[Extracted records]
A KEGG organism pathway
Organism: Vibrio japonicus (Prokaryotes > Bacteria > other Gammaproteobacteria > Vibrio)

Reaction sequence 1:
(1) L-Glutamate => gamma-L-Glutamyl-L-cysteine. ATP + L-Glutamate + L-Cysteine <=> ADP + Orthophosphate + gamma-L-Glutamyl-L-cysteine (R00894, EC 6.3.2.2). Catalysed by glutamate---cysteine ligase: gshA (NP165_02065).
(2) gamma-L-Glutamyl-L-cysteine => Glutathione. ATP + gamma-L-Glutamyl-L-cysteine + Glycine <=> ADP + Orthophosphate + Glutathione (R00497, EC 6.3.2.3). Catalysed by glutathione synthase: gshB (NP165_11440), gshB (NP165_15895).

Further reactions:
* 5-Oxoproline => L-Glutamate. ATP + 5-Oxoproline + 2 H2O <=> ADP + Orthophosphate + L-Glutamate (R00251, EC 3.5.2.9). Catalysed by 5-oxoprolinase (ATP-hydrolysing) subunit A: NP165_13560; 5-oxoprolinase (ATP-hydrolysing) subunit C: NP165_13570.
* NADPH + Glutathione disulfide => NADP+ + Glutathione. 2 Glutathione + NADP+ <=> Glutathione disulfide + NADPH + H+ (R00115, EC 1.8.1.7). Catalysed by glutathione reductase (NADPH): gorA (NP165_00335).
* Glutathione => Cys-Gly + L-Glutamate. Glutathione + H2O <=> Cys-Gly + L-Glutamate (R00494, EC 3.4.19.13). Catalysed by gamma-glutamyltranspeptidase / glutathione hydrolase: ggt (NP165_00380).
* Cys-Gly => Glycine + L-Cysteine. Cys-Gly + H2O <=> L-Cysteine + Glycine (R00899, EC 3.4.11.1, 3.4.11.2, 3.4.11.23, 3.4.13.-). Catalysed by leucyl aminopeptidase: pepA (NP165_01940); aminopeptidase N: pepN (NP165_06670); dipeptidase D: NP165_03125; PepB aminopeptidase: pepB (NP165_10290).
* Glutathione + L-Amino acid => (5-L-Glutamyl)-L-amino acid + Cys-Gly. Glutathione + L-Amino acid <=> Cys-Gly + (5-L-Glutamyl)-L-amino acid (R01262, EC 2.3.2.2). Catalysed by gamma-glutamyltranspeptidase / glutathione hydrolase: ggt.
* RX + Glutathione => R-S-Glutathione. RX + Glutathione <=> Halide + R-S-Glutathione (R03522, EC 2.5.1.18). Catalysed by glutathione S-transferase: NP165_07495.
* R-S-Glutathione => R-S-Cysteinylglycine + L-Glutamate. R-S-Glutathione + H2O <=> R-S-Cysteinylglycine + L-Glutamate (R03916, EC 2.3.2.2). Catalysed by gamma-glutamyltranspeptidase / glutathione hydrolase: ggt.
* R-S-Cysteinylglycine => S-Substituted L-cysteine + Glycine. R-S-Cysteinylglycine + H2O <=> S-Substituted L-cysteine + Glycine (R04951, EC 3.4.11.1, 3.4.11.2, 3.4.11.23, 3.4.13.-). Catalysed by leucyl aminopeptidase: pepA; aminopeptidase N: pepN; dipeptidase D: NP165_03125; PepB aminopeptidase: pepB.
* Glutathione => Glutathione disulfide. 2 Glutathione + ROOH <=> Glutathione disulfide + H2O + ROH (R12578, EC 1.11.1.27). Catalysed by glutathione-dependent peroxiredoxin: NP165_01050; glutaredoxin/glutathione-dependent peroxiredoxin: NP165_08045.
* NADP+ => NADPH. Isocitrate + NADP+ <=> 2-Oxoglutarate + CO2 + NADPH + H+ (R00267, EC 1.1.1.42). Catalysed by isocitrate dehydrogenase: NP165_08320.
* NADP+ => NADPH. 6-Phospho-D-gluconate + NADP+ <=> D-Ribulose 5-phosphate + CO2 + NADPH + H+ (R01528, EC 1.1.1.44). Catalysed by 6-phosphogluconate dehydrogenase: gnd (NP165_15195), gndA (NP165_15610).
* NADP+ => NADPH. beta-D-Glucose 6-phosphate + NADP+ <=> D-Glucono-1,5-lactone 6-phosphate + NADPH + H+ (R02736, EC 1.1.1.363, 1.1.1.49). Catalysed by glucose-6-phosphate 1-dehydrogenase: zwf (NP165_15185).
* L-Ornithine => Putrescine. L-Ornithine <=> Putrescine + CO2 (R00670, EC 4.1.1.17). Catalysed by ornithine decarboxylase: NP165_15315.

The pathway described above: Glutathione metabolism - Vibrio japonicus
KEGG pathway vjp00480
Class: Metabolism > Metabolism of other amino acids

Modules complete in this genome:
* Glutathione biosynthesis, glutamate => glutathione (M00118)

BRIEF => Take the stretch of lines above from the one containing "glutaredoxin/glutathione-dependent peroxiredoxin: NP165_08045." through the one containing "ornithine decarboxylase: NP165_15315." and repeat it exactly, adding no other line.

EXPECTED OUTPUT =>
* Glutathione => Glutathione disulfide. 2 Glutathione + ROOH <=> Glutathione disulfide + H2O + ROH (R12578, EC 1.11.1.27). Catalysed by glutathione-dependent peroxiredoxin: NP165_01050; glutaredoxin/glutathione-dependent peroxiredoxin: NP165_08045.
* NADP+ => NADPH. Isocitrate + NADP+ <=> 2-Oxoglutarate + CO2 + NADPH + H+ (R00267, EC 1.1.1.42). Catalysed by isocitrate dehydrogenase: NP165_08320.
* NADP+ => NADPH. 6-Phospho-D-gluconate + NADP+ <=> D-Ribulose 5-phosphate + CO2 + NADPH + H+ (R01528, EC 1.1.1.44). Catalysed by 6-phosphogluconate dehydrogenase: gnd (NP165_15195), gndA (NP165_15610).
* NADP+ => NADPH. beta-D-Glucose 6-phosphate + NADP+ <=> D-Glucono-1,5-lactone 6-phosphate + NADPH + H+ (R02736, EC 1.1.1.363, 1.1.1.49). Catalysed by glucose-6-phosphate 1-dehydrogenase: zwf (NP165_15185).
* L-Ornithine => Putrescine. L-Ornithine <=> Putrescine + CO2 (R00670, EC 4.1.1.17). Catalysed by ornithine decarboxylase: NP165_15315.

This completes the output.